Blog Post by Eric Garcia, PhD, Senior Staff Therapist & Latinx Student Specialist
from the UO Counseling Center website at: https://counseling.uoregon.edu/undocumented-and-dacamented-mental-health

see also: https://cllas.uoregon.edu/resources/daca-info/latinx-undocumented-student-specialists/

Photo by Molly Adams (CC BY 2.0)

It goes without saying that being a dreamer or undocumented can feel like a nightmare.
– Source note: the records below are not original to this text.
Histidine metabolism in Eggerthella lenta 1356FAA
Subsystem of AGORA2 Eggerthella lenta 1356FAA, a genome-scale metabolic model of Eggerthella lenta 1356FAA, version 2.01. It holds 16 reactions and 32 genes.

1. ATP phosphoribosyltransferase (ATPPRT), EC 2.4.2.17
   ATP + 5-Phospho-alpha-D-ribose 1-diphosphate → Diphosphate + 1-(5-Phosphoribosyl)-ATP  (cytosol)
   Genes: (Eggerthella_lenta_1356FAA.CDS.779 or Eggerthella_lenta_1356FAA.CDS.779_CDS) or ((Eggerthella_lenta_1356FAA.CDS.779 or Eggerthella_lenta_1356FAA.CDS.779_CDS) and unknown gene)
   MetaNetX MNXR68424

2. phosphoribosyl-ATP pyrophosphatase (PRATPP), EC 3.6.1.31
   Water + 1-(5-Phosphoribosyl)-ATP → proton + Diphosphate + 1-(5-Phosphoribosyl)-AMP  (cytosol)
   Genes: (Eggerthella_lenta_1356FAA.CDS.2463_CDS or Eggerthella_lenta_1356FAA.CDS.2463) and (Eggerthella_lenta_1356FAA.CDS.771 or Eggerthella_lenta_1356FAA.CDS.771_CDS)
   MetaNetX MNXR4426

3. phosphoribosyl-AMP cyclohydrolase (PRAMPC), EC 3.5.4.19
   Water + 1-(5-Phosphoribosyl)-AMP → 1-(5-Phosphoribosyl)-5-[(5-phosphoribosylamino)methylideneamino]imidazole-4-carboxamide  (cytosol)
   Genes: (Eggerthella_lenta_1356FAA.CDS.2463 or Eggerthella_lenta_1356FAA.CDS.2463_CDS) and (Eggerthella_lenta_1356FAA.CDS.771_CDS or Eggerthella_lenta_1356FAA.CDS.771)
   MetaNetX MNXR4424

4. 1-(5-phosphoribosyl)-5-[(5-phosphoribosylamino)methylideneamino)imidazole-4-carboxamide isomerase (PRMICI), EC 5.3.1.16
   1-(5-Phosphoribosyl)-5-[(5-phosphoribosylamino)methylideneamino]imidazole-4-carboxamide ⇌ 5-[(5-phospho-1-deoxyribulos-1-ylamino)methylideneamino]-1-(5-phosphoribosyl)imidazole-4-carboxamide  (cytosol)
   Genes: Eggerthella_lenta_1356FAA.CDS.773 or Eggerthella_lenta_1356FAA.CDS.773_CDS
   MetaNetX MNXR4439

5. Imidazole-glycerol-3-phosphate synthase (IG3PS), EC 2.4.2.-
   L-glutamine + 5-[(5-phospho-1-deoxyribulos-1-ylamino)methylideneamino]-1-(5-phosphoribosyl)imidazole-4-carboxamide → 5-Amino-1-(5-Phospho-D-ribosyl)imidazole-4-carboxamide + D-erythro-1-(Imidazol-4-yl)glycerol 3-phosphate + L-glutamate + proton  (cytosol)
   Genes: (Eggerthella_lenta_1356FAA.CDS.774 or Eggerthella_lenta_1356FAA.CDS.774_CDS) and (Eggerthella_lenta_1356FAA.CDS.772_CDS or Eggerthella_lenta_1356FAA.CDS.772)
   MetaNetX MNXR31741

6. imidazoleglycerol-phosphate dehydratase (IGPDH), EC 4.2.1.19
   D-erythro-1-(Imidazol-4-yl)glycerol 3-phosphate → Water + 3-(Imidazol-4-yl)-2-oxopropyl phosphate  (cytosol)
   Genes: Eggerthella_lenta_1356FAA.CDS.775 or Eggerthella_lenta_1356FAA.CDS.775_CDS
   MetaNetX MNXR3090

7. Histidinol-phosphate aminotransferase (EC 2.6.1.9) (HSTPTr)
   2-Oxoglutarate + L-Histidinol phosphate ⇌ L-glutamate + 3-(Imidazol-4-yl)-2-oxopropyl phosphate  (cytosol)
   Genes: unknown gene and (Eggerthella_lenta_1356FAA.CDS.777_CDS or Eggerthella_lenta_1356FAA.CDS.777)
   MetaNetX MNXR31722

8. formimidoylglutamase (FGLU), EC 3.5.3.8
   N-Formimidoyl-L-glutamate + Water + proton → Formamide + L-glutamate  (cytosol)
   Genes: Eggerthella_lenta_1356FAA.CDS.2451_CDS or Eggerthella_lenta_1356FAA.CDS.2451
   MetaNetX MNXR33152

9. histidinol-phosphatase (HISTP), EC 3.1.3.15
   Water + L-Histidinol phosphate → L-Histidinol + hydrogenphosphate  (cytosol)
   Genes: Eggerthella_lenta_1356FAA.CDS.488_CDS or Eggerthella_lenta_1356FAA.CDS.488
   MetaNetX MNXR2969

10. histidinol dehydrogenase (HISTD), EC 1.1.1.23
   Water + L-Histidinol + 2 Nicotinamide adenine dinucleotide → 3 proton + L-histidine + 2 Nicotinamide adenine dinucleotide - reduced  (cytosol)
   Genes: Eggerthella_lenta_1356FAA.CDS.778 or Eggerthella_lenta_1356FAA.CDS.778_CDS
   MetaNetX MNXR2968

11. Histidine Decarboxylase (HISDC), EC 4.1.1.22, 4.1.1.28
   proton + L-histidine → Carbon dioxide + Histamine  (cytosol)
   Genes: Eggerthella_lenta_1356FAA.CDS.1333 or Eggerthella_lenta_1356FAA.CDS.1333_CDS
   Rhea 20843; KEGG R01167; MetaNetX MNXR100581

12. L-histidinol:NAD+ oxidoreductase (HISTDOX)
   L-Histidinol + Nicotinamide adenine dinucleotide ⇌ proton + L-Histidinal + Nicotinamide adenine dinucleotide - reduced  (cytosol)
   Genes: (Eggerthella_lenta_1356FAA.CDS.778 or Eggerthella_lenta_1356FAA.CDS.778_CDS) or (Eggerthella_lenta_1356FAA.CDS.778_CDS or Eggerthella_lenta_1356FAA.CDS.778)
   MetaNetX MNXR58251

13. L-histidinal:NAD+ oxidoreductase (HISTLOX)
   Water + L-Histidinal + Nicotinamide adenine dinucleotide → 2 proton + L-histidine + Nicotinamide adenine dinucleotide - reduced  (cytosol)
   Genes: (Eggerthella_lenta_1356FAA.CDS.778_CDS or Eggerthella_lenta_1356FAA.CDS.778) or (Eggerthella_lenta_1356FAA.CDS.778 or Eggerthella_lenta_1356FAA.CDS.778_CDS)
   MetaNetX MNXR59227

14. Imidazole Acetaldeyde Dehydrogenase (IMACTD), EC 1.2.1.3
   Water + imidazole-4-acetaldehyde + Nicotinamide adenine dinucleotide → 2 proton + imidazol-4-ylacetate + Nicotinamide adenine dinucleotide - reduced  (cytosol)
   Genes: Eggerthella_lenta_1356FAA.CDS.2591_CDS or Eggerthella_lenta_1356FAA.CDS.2591
   Rhea 31062; KEGG R04065; MetaNetX MNXR95745

15. iad[c] amidohydrolase (INHINDH), EC 3.5.1.4
   Water + Indole-3-acetamide → indole-3-acetate + Ammonium  (cytosol)
   Genes: Eggerthella_lenta_1356FAA.CDS.1432_CDS or Eggerthella_lenta_1356FAA.CDS.1432
   MetaNetX MNXR81679

16. N-Formyl-L-aspartate amidohydrolase (NFASPAH)
   Water + N-Formyl-L-aspartate ⇌ L-aspartate + Formate  (cytosol)
   Genes: Eggerthella_lenta_1356FAA.CDS.2014 or Eggerthella_lenta_1356FAA.CDS.1825_CDS or Eggerthella_lenta_1356FAA.CDS.1825 or Eggerthella_lenta_1356FAA.CDS.2014_CDS

Genes: Eggerthella_lenta_1356FAA.CDS.779, Eggerthella_lenta_1356FAA.CDS.779_CDS, Eggerthella_lenta_1356FAA.CDS.2451_CDS, Eggerthella_lenta_1356FAA.CDS.2451, Eggerthella_lenta_1356FAA.CDS.1333, Eggerthella_lenta_1356FAA.CDS.1333_CDS, Eggerthella_lenta_1356FAA.CDS.778, Eggerthella_lenta_1356FAA.CDS.778_CDS, Eggerthella_lenta_1356FAA.CDS.488_CDS, Eggerthella_lenta_1356FAA.CDS.488, Eggerthella_lenta_1356FAA.CDS.777_CDS, Eggerthella_lenta_1356FAA.CDS.777, Eggerthella_lenta_1356FAA.CDS.774, Eggerthella_lenta_1356FAA.CDS.774_CDS, Eggerthella_lenta_1356FAA.CDS.772_CDS, Eggerthella_lenta_1356FAA.CDS.772, Eggerthella_lenta_1356FAA.CDS.775, Eggerthella_lenta_1356FAA.CDS.775_CDS, Eggerthella_lenta_1356FAA.CDS.2591_CDS, Eggerthella_lenta_1356FAA.CDS.2591, Eggerthella_lenta_1356FAA.CDS.1432_CDS, Eggerthella_lenta_1356FAA.CDS.1432, Eggerthella_lenta_1356FAA.CDS.2014, Eggerthella_lenta_1356FAA.CDS.1825_CDS, Eggerthella_lenta_1356FAA.CDS.1825, Eggerthella_lenta_1356FAA.CDS.2014_CDS, Eggerthella_lenta_1356FAA.CDS.2463, Eggerthella_lenta_1356FAA.CDS.2463_CDS, Eggerthella_lenta_1356FAA.CDS.771_CDS, Eggerthella_lenta_1356FAA.CDS.771, Eggerthella_lenta_1356FAA.CDS.773, Eggerthella_lenta_1356FAA.CDS.773_CDS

You are tasked with moving forward without the same opportunities provided to others around you. If you have DACA, you’re only able to plan two years of your life a time (assuming there are no abrupt executive orders). If you are mixed-status, you may be greatly worried about your family and loved ones. If you are undocumented and do not consider yourself a dreamer or DACAmented, you may have well-intentioned people (such as myself) who do not always address your unique experiences.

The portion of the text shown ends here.